EXERCISE DETAILS
Repeat verbatim, and only, the lines of the data below, beginning at the line that contains "- Daidzin <=>" and stopping after the line that contains "- NI26_09055: ATP".

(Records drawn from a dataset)
- Phylloquinone <=> Phylloquinol. Phylloquinone + NADH + H+ <=> Phylloquinol + NAD+ (R03816, EC 1.6.5.2). Catalysed by NAD(P)H dehydrogenase (quinone): NI26_09270; NAD(P)H dehydrogenase (quinone): NI26_00345, NI26_11935.
- Glutaminyl-tRNA <=> L-Glutamyl-tRNA(Gln). Glutaminyl-tRNA + L-Glutamate + Orthophosphate + ADP <=> L-Glutamyl-tRNA(Gln) + L-Glutamine + ATP + H2O (R03905, EC 6.3.5.7). Catalysed by aspartyl-tRNA(Asn)/glutamyl-tRNA(Gln) amidotransferase subunit A: NI26_04480; aspartyl-tRNA(Asn)/glutamyl-tRNA(Gln) amidotransferase subunit B: NI26_04485; aspartyl-tRNA(Asn)/glutamyl-tRNA(Gln) amidotransferase subunit C: NI26_04475.
- Globoside <=> alpha-D-Galactosyl-(1->4)-beta-D-galactosyl-(1->4)-beta-D-glucosyl-(1<->1)-ceramide. alpha-D-Galactosyl-(1->4)-beta-D-galactosyl-(1->4)-beta-D-glucosyl-(1<->1)-ceramide + N-Acetyl-D-galactosamine <=> Globoside + H2O (R04184, EC 3.2.1.52). Catalysed by hexosaminidase: NI26_00230.
- alpha-D-Galactosyl-(1->4)-beta-D-galactosyl-(1->4)-beta-D-glucosyl-(1<->1)-ceramide <=> Lactosylceramide. alpha-D-Galactosyl-(1->4)-beta-D-galactosyl-(1->4)-beta-D-glucosyl-(1<->1)-ceramide + H2O <=> D-Galactose + Lactosylceramide (R03618, EC 3.2.1.22). Catalysed by alpha-galactosidase: NI26_01030, NI26_07535; alpha-galactosidase: NI26_01005, NI26_11735.
- 2-Methylbut-2-enoyl-CoA <=> (S)-2-Methylbutanoyl-CoA. (S)-2-Methylbutanoyl-CoA + Acceptor <=> 2-Methylbut-2-enoyl-CoA + Reduced acceptor (R03172, EC 1.3.8.7). Catalysed by acyl-CoA dehydrogenase: NI26_06870.
- N-Acetyl-D-galactosaminyl-(N-acetylneuraminyl)-D-galactosyl-D-glucosylceramide <=> GM3. N-Acetyl-D-galactosaminyl-(N-acetylneuraminyl)-D-galactosyl-D-glucosylceramide + H2O <=> GM3 + N-Acetyl-D-galactosamine (R04586, EC 3.2.1.52). Catalysed by hexosaminidase: NI26_00230.
- Phenylpropanoate <=> cis-3-(Carboxy-ethyl)-3,5-cyclo-hexadiene-1,2-diol. Phenylpropanoate + Oxygen + NADH + H+ <=> cis-3-(Carboxy-ethyl)-3,5-cyclo-hexadiene-1,2-diol + NAD+ (R06782, EC 1.14.12.19). Catalysed by 3-phenylpropionate/trans-cinnamate dioxygenase ferredoxin reductase component: NI26_01635; 3-phenylpropionate/trans-cinnamate dioxygenase ferredoxin component: NI26_08460.
- L-Selenocysteine <=> L-Selenocystathionine. O-Phosphorylhomoserine + L-Selenocysteine <=> L-Selenocystathionine + Orthophosphate (R04944, EC 2.5.1.48). Catalysed by cystathionine gamma-synthase: NI26_10890.
- L-Selenocystathionine <=> Selenohomocysteine. L-Selenocystathionine + H2O <=> Selenohomocysteine + Ammonia + Pyruvate (R04941, EC 4.4.1.13). Catalysed by cysteine-S-conjugate beta-lyase: NI26_04040, NI26_14445.
- Selenohomocysteine <=> L-Selenomethionine. Selenohomocysteine + 5-Methyltetrahydropteroyltri-L-glutamate <=> L-Selenomethionine + Tetrahydropteroyltri-L-glutamate (R09365, EC 2.1.1.14). Catalysed by 5-methyltetrahydropteroyltriglutamate--homocysteine methyltransferase: NI26_12380, NI26_13310.
- L-Selenomethionine <=> Selenomethionyl-tRNA(Met). ATP + L-Selenomethionine + tRNA(Met) <=> AMP + Diphosphate + Selenomethionyl-tRNA(Met) (R04773, EC 6.1.1.10). Catalysed by methionyl-tRNA synthetase: NI26_12645.
- L-Selenocysteine <=> L-Selenocystathionine. O-Succinyl-L-homoserine + L-Selenocysteine <=> L-Selenocystathionine + Succinate (R04946, EC 2.5.1.48). Catalysed by cystathionine gamma-synthase: NI26_10890.
- GA2 <=> Lactosylceramide. GA2 + H2O <=> Lactosylceramide + N-Acetyl-D-galactosamine (R03492, EC 3.2.1.52). Catalysed by hexosaminidase: NI26_00230.
- trans-3-Chloroallyl aldehyde <=> trans-3-Chloro-2-propene-1-ol. trans-3-Chloro-2-propene-1-ol + NAD+ <=> trans-3-Chloroallyl aldehyde + NADH + H+ (R05233, EC 1.1.1.1). Catalysed by alcohol dehydrogenase, propanol-preferring: NI26_01375.
- cis-3-Chloroallyl aldehyde <=> cis-3-Chloro-2-propene-1-ol. cis-3-Chloro-2-propene-1-ol + NAD+ <=> cis-3-Chloroallyl aldehyde + NADH + H+ (R05234, EC 1.1.1.1). Catalysed by alcohol dehydrogenase, propanol-preferring: NI26_01375.
- 4-Chlorocatechol <=> 5-Chloro-2-hydroxymuconic semialdehyde. 4-Chlorocatechol + Oxygen <=> 5-Chloro-2-hydroxymuconic semialdehyde (R05406, EC 1.13.11.2). Catalysed by catechol 2,3-dioxygenase: NI26_02770.
- L-Allothreonine <=> Glycine. L-Allothreonine <=> Glycine + Acetaldehyde (R06171, EC 4.1.2.48). Catalysed by threonine aldolase: NI26_11855.
- (R)-Lipoate <=> Lipoyl-AMP. ATP + (R)-Lipoate <=> Diphosphate + Lipoyl-AMP (R07770, EC 6.3.1.20). Catalysed by lipoate---protein ligase: NI26_03065.
- 1D-chiro-Inositol <=> 1-Keto-D-chiro-inositol. 1D-chiro-Inositol + NAD+ <=> 1-Keto-D-chiro-inositol + NADH + H+ (R09951, EC 1.1.1.369). Catalysed by myo-inositol 2-dehydrogenase / D-chiro-inositol 1-dehydrogenase: NI26_03980.
- Linamarin <=> Acetone cyanohydrin. Linamarin + H2O <=> Acetone cyanohydrin + beta-D-Glucose (R10040, EC 3.2.1.21). Catalysed by beta-glucosidase: NI26_13580; beta-glucosidase: NI26_02185.
- Propane-1,2-diol <=> Hydroxyacetone. Propane-1,2-diol + NAD+ <=> Hydroxyacetone + NADH + H+ (R10717, EC 1.1.1.6). Catalysed by glycerol dehydrogenase: NI26_14120.
- (S)-2-Aminobutanoate <=> 2-Oxobutanoate. (S)-2-Aminobutanoate + 2-Oxoglutarate <=> 2-Oxobutanoate + L-Glutamate (R10991, EC 2.6.1.42). Catalysed by branched-chain amino acid aminotransferase: NI26_10000.
- (R)-Lipoate <=> Enzyme N6-(lipoyl)lysine. ATP + (R)-Lipoate + [Lipoyl-carrier protein]-L-lysine <=> Protein N6-(lipoyl)lysine + AMP + Diphosphate (R11143, EC 6.3.1.20). Catalysed by lipoate---protein ligase: NI26_03065.
- (R)-Lipoate <=> Lipoylprotein. ATP + (R)-Lipoate + Glycine cleavage system H <=> Lipoylprotein + AMP + Diphosphate (R12433, EC 6.3.1.20). Catalysed by lipoate---protein ligase: NI26_03065.
- Dihydrolipoate <=> Dihydrolipoyl-AMP. ATP + Dihydrolipoate <=> Dihydrolipoyl-AMP + Diphosphate (R12434). Catalysed by lipoate---protein ligase: NI26_03065.
- Daidzin <=> Daidzein. Daidzin + H2O <=> Daidzein + beta-D-Glucose (R13051, EC 3.2.1.21). Catalysed by beta-glucosidase: NI26_13580; beta-glucosidase: NI26_02185.
- Acyl-[acyl-carrier protein] + Malonyl-[acyl-carrier protein] <=> 3-Oxoacyl-[acyl-carrier protein] + CO2 + Acyl-carrier protein (R02768, EC 2.3.1.179). Catalysed by 3-oxoacyl-[acyl-carrier-protein] synthase II: NI26_06820.

Other genes on the map:
- NI26_09075: ATP synthase F0F1 subunit A [K02108]
- NI26_09065: ATP synthase F0F1 subunit B [K02109]
- NI26_09070: ATP F0F1 synthase subunit C [K02110]
- NI26_09055: ATP synthase F0F1 subunit alpha [K02111; EC 7.1.2.2, 7.2.2.1]
- NI26_09045: ATP F0F1 synthase subunit beta [K02112; EC 7.1.2.2, 7.2.2.1]
- NI26_09060: ATP synthase F0F1 subunit delta [K02113]
- NI26_09040: ATP synthase F0F1 subunit epsilon [K02114]
- NI26_09050: ATP synthase F0F1 subunit gamma [K02115]
- NI26_06480: cytochrome C oxidase subunit I [K02274; EC 7.1.1.9]
- NI26_06475: cytochrome C oxidase subunit II [K02275; EC 7.1.1.9]
- NI26_08135: cytochrome B561 [K02276; EC 7.1.1.9]
- NI26_14450: glucosamine-6-phosphate deaminase [K02564; EC 3.5.99.6]
- NI26_06350: hypothetical protein [K03587; EC 3.4.16.4]
- NI26_03800: NADH dehydrogenase [K03885; EC 1.6.5.9]
- NI26_08295: pyridine nucleotide-disulfide oxidoreductase [K03885; EC 1.6.5.9]
- NI26_12775: NADH dehydrogenase [K03885; EC 1.6.5.9]
- NI26_08130: cystathionine beta-lyase [K03889; EC 7.1.1.8]
- NI26_08125: ubiquinol-cytochrome C reductase [K03890; EC 7.1.1.8]
- NI26_08120: ubiquinol-cytochrome c reductase cytochrome b subunit [K03891; EC 7.1.1.8]
- NI26_00090: cell division protein FtsI [K05364]
- NI26_06485: cytochrome c oxidase subunit IV [K27109; EC 7.1.1.9]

YOUR RESPONSE
- Daidzin <=> Daidzein. Daidzin + H2O <=> Daidzein + beta-D-Glucose (R13051, EC 3.2.1.21). Catalysed by beta-glucosidase: NI26_13580; beta-glucosidase: NI26_02185.
- Acyl-[acyl-carrier protein] + Malonyl-[acyl-carrier protein] <=> 3-Oxoacyl-[acyl-carrier protein] + CO2 + Acyl-carrier protein (R02768, EC 2.3.1.179). Catalysed by 3-oxoacyl-[acyl-carrier-protein] synthase II: NI26_06820.

Other genes on the map:
- NI26_09075: ATP synthase F0F1 subunit A [K02108]
- NI26_09065: ATP synthase F0F1 subunit B [K02109]
- NI26_09070: ATP F0F1 synthase subunit C [K02110]
- NI26_09055: ATP synthase F0F1 subunit alpha [K02111; EC 7.1.2.2, 7.2.2.1]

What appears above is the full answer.